Dead ears ganadora de la Competencia Internacional FIDBA 2016
Dead Ears (Lituania – 2016)
Festivales: FIDBA (Mejor película) / Festival de Cracovia (Mejor fotografía) / Festival de Cine de Vilnius (Sección Premieres lituanas).
Dirección y guion: Linas Mikuta / Fotografía: Kristina Sereikaitė / Montaje: Linas Mikuta, Kristina Sereikaitė / Música: Povilas Vaitkevičius, Benas Šarka / Edición de sonido: Saulius Urbanavičius / Productor: Jurga Gluskinienė / Duración: 42 minutos.
Estamos acostumbrados a hablar del aislamiento en las grandes ciudades, con lugares comunes y variadas metáforas. Que el crecimiento demográfico, que la alienación, que la proliferación tecnológica, son algunos de los aullidos proferidos dentro del quejoso universo verbal en el que permanecemos. Y de vez en cuando, la nobleza del género documental nos sacude, nos despabila para extender la mirada más allá del ombligo urbano capitalino.
Dead Ears nos lleva bien lejos, más allá de lo que entendemos por civilización, a un distante campo de Europa del Este. Allí pasan los días (que no es lo mismo que vivir) un padre viudo, curtido por la monotonía, y su sordo hijo adulto. La lucha que soportan es doble. La actividad agrícola que sostienen ya no cuadra dentro de los parámetros del mundo moderno y la relación entre ellos es dura, sobre todo a partir del modo en que el anciano trata a su hijo. De hecho, la expresión “dead ears” es la que utiliza para agredirlo cuando intenta que trabaje.
En este sentido, la película podría verse como una exploración de un entorno afectivo. La cámara de Mikuta observa y parece no juzgar. Su acercamiento desde diversos ángulos es respetuoso y el interés, en todo caso, simula ser el de tantos documentales actuales, esa necesidad de captar la realidad y reformularla pictóricamente, aun en los territorios más inhóspitos y arduos. De este modo, el sacrificio de una cabra (fuera de campo) puede dar lugar a un hallazgo de absoluta naturaleza lírica: un río de sangre con ranas croando. Es solo uno de los centros neurálgicos en los que el poder transformador de la cámara nos advierte que puede hacerse poesía aun en la crudeza y entonces, como diría Charly García, “las cosas ya no son como las ves”.
No obstante, este filme en particular instaura una justa reivindicación desde el plano visual: mientras se escucha la voz del padre con sus quejas y agresiones, nunca se pierde de vista la presencia del hijo. El encuadre captura los gestos y los movimientos de la víctima, como una forma de acompañar ese aislamiento (y no otro), el de sentirse incomprendido, solo, frente a la barbarie humana. Se trata de un gesto ético que no es menor y que le confiere a la enunciación un peso ideológico que excede el mero regodeo estético. “Es tan duro para mí” dice el padre y en esa sentencia deberíamos comprender su tormento cotidiano. Al mismo tiempo, vemos imágenes de animales (¿una homologación encubierta?). Si la queja ante el oído del realizador va por un carril y se materializa como un reclamo al mundo, hay un mecanismo de defensa de la cámara que hace justicia al cuerpo del hijo, mostrándolo, ante la imposibilidad de hablar, de defenderse.

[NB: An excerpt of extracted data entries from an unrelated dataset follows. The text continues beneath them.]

Nucleotide Metabolism in an organism or community that the file does not name
Subsystem of 262 (emmaatlls/git_repository_emma), a genome-scale metabolic model of an organism or community that the file does not name. It holds 4 reactions and 4 genes.
The model file names no subsystems; reactions are grouped by the subsystem or pathway that their identifiers have in BiGG, VMH, KEGG or MetaCyc.

1. Adenylate kinase (Inorganic triphosphate) (ADK2), EC 2.7.4.3
   AMP + Inorganic triphosphate ⇌ ADP + Diphosphate  (cytosol)
   Genes: HEJEAJ_02731

2. CMP deaminase (CMPDAi), EC 3.5.4.12
   CMP + H2O + H+ → Ammonium + UMP  (cytosol)
   Genes: HEJEAJ_02377

3. CTP synthase  NH3 (CTPS1), EC 6.3.4.2
   ATP + Ammonium + UTP → ADP + CTP + 2 H+ + Phosphate  (cytosol)
   Genes: HEJEAJ_02092

4. 5-Methylcytosine aminohydrolase (MCSNAH), EC 3.5.4.1
   5-Methylcytosine + H2O + H+ → Ammonium + Thymine  (cytosol)
   Genes: HEJEAJ_01513

Genes: HEJEAJ_02731, HEJEAJ_02377, HEJEAJ_02092, HEJEAJ_01513
Catechol transport via diffusion   periplasm | Catechol [periplasm] ⇌ Catechol [cytosol] | several | - | - | -
Choline transport via diffusion (extracellular to periplasm) | Choline [extracellular space] ⇌ Choline [periplasm] | several | - | - | -
Choline transport via ABC system (periplasm) | ATP [cytosol] + H2O [cytosol] + Choline [periplasm] → H+ [cytosol] + ADP [cytosol] + Phosphate [cytosol] + Choline [cytosol] | several | - | (VBICanLib130745_0244 and VBICanLib130745_0243) or (VBICanLib130745_0541) or (VBICanLib130745_0653) or (VBICanLib130745_0691) | -
CHOLS LPAREN ex RPAREN | Choline sulfate [extracellular space] ⇌ Choline sulfate [periplasm] | several | - | VBICanLib130745_0382 | -
Citrate transport via diffusion (extracellular to periplasm) | Citrate [extracellular space] ⇌ Citrate [periplasm] | several | - | VBICanLib130745_0840 | -
Citrate proton symport periplasm | H+ [periplasm] + Citrate [periplasm] ⇌ H+ [cytosol] + Citrate [cytosol] | several | - | - | -
CO2 transport via diffusion (extracellular to periplasm) | CO2 [extracellular space] ⇌ CO2 [periplasm] | several | - | - | -
CO2 transporter via diffusion (periplasm) | CO2 [periplasm] ⇌ CO2 [cytosol] | several | - | - | -
Cobalt (Co+2) transport via diffusion (extracellular to periplasm) | Co2+ [extracellular space] ⇌ Co2+ [periplasm] | several | - | VBICanLib130745_0652 | -
Cobalt transport in via permease (no H+) | Co2+ [periplasm] → Co2+ [cytosol] | several | - | VBICanLib130745_0652 | -
Conyferyl alcohol transport via diffusion  extracellular to periplasm | Coniferol [extracellular space] ⇌ Coniferol [periplasm] | several | - | - | -
Conyferyl alcohol transport via diffusion   periplasm | Coniferol [periplasm] ⇌ Coniferol [cytosol] | several | - | - | -
L-carnitine transport via ABC system (periplasm) | ATP [cytosol] + H2O [cytosol] + L-Carnitine [periplasm] → H+ [cytosol] + ADP [cytosol] + Phosphate [cytosol] + L-Carnitine [cytosol] | several | - | VBICanLib130745_0501 | -
L-cysteine transport via diffusion (extracellular to periplasm) | L-Cysteine [extracellular space] ⇌ L-Cysteine [periplasm] | several | - | - | -
L-cysteine uptake via ABC system (periplasm) | ATP [cytosol] + H2O [cytosol] + L-Cysteine [periplasm] → H+ [cytosol] + ADP [cytosol] + Phosphate [cytosol] + L-Cysteine [cytosol] | several | 3.6.3.21 | VBICanLib130745_0719 and VBICanLib130745_0753 | -
Decanoate transport via diffusion (extracellular to periplasm) | Decanoate (n-C10:0) [extracellular space] ⇌ Decanoate (n-C10:0) [periplasm] | several | - | - | -
Fatty acid (dodecanoate) transport via facilitated irreversible diffusion (extracellular to periplasm) | Dodecanoate (n-C12:0) [extracellular space] ⇌ Dodecanoate (n-C12:0) [periplasm] | several | - | - | -
D-lactate transport via diffusion (extracellular to periplasm) | D-Lactate [extracellular space] ⇌ D-Lactate [periplasm] | several | - | - | -
D-lactate transport via proton symport (periplasm) | H+ [periplasm] + D-Lactate [periplasm] ⇌ H+ [cytosol] + D-Lactate [cytosol] | several | - | - | -
Ethanesulfonate transport via diffusion (extracellular to periplasm) | Ethanesulfonate [extracellular space] ⇌ Ethanesulfonate [periplasm] | several | - | - | -
Ethanesulfonate transport via ABC system (periplasm) | ATP [cytosol] + H2O [cytosol] + Ethanesulfonate [periplasm] → H+ [cytosol] + ADP [cytosol] + Phosphate [cytosol] + Ethanesulfonate [cytosol] | several | - | VBICanLib130745_0653 and VBICanLib130745_0652 and VBICanLib130745_0787 | -
Iron (II) transport via ABC system | ATP [cytosol] + H2O [cytosol] + Fe2+ [extracellular space] → H+ [cytosol] + ADP [cytosol] + Phosphate [cytosol] + Fe2+ [cytosol] | several | - | (VBICanLib130745_0243) or (VBICanLib130745_0691 and VBICanLib130745_0690 and VBICanLib130745_0687) | -
Iron  II  transport | Fe2+ [extracellular space] ⇌ Fe2+ [cytosol] | several | - | - | -
Ferulate transport via diffusion  extracellular to periplasm | Ferulate [extracellular space] ⇌ Ferulate [periplasm] | several | - | VBICanLib130745_0501 | -
Ferulate transport via diffusion   periplasm | Ferulate [periplasm] ⇌ Ferulate [cytosol] | several | - | VBICanLib130745_0501 | -
Fumarate transport via diffusion (extracellular to periplasm) | Fumarate [extracellular space] ⇌ Fumarate [periplasm] | several | - | VBICanLib130745_0077 | -
Fumarate transport via proton symport (2 H) (periplasm) | 2 H+ [periplasm] + Fumarate [periplasm] → 2 H+ [cytosol] + Fumarate [cytosol] | several | - | VBICanLib130745_0297 | -
Gallate outer membrane porin transport | Gallic acid [extracellular space] ⇌ Gallic acid [periplasm] | several | - | - | -
GAproton symport transport | H+ [periplasm] + Gallic acid [periplasm] ⇌ H+ [cytosol] + Gallic acid [cytosol] | several | - | - | -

Hay una hermosa secuencia al respecto donde la mirada de Mikuta toma una distancia prudencial para observar un juego del hijo interactuando con la naturaleza, en sus intentos por subir a un árbol. Parece ser uno de esos momentos que todo documentalista sabe que no puede ni debe perder, ya sea por intuición o por la belleza inherente al acto en sí apresado por la lente. Todo el dinamismo lúdico de esa secuencia, una vitalidad que solo pueden permitirse quienes no viven en la cárcel del tiempo ni son heridos por las obligaciones pautadas, contrasta con un plano en el que vemos al padre, parado frente a cámara, estático, en su casa. La música que instala ambigüedad y enrarece el ambiente. Pero también se posiciona en el lugar de los otros, fundamentalmente, del más débil.
Una última observación que no es más que la confirmación de otra virtud. Dead Ears dura 42 minutos y es la medida justa. Dice lo que tiene que decir y mostrar en ese lapso de tiempo. No es un dato menor en un contexto donde las posibilidades de filmar en la era digital han propiciado un nuevo modo de entender las clásicas nociones de montaje y de edición, de manera tal que se agregan minutos de filmación como si se guardaran cantidades siderales de fotos en una PC. Frente a este fenómeno incontrolable, Mikuta regala el arte de la más maravillosa síntesis. Y además, poesía.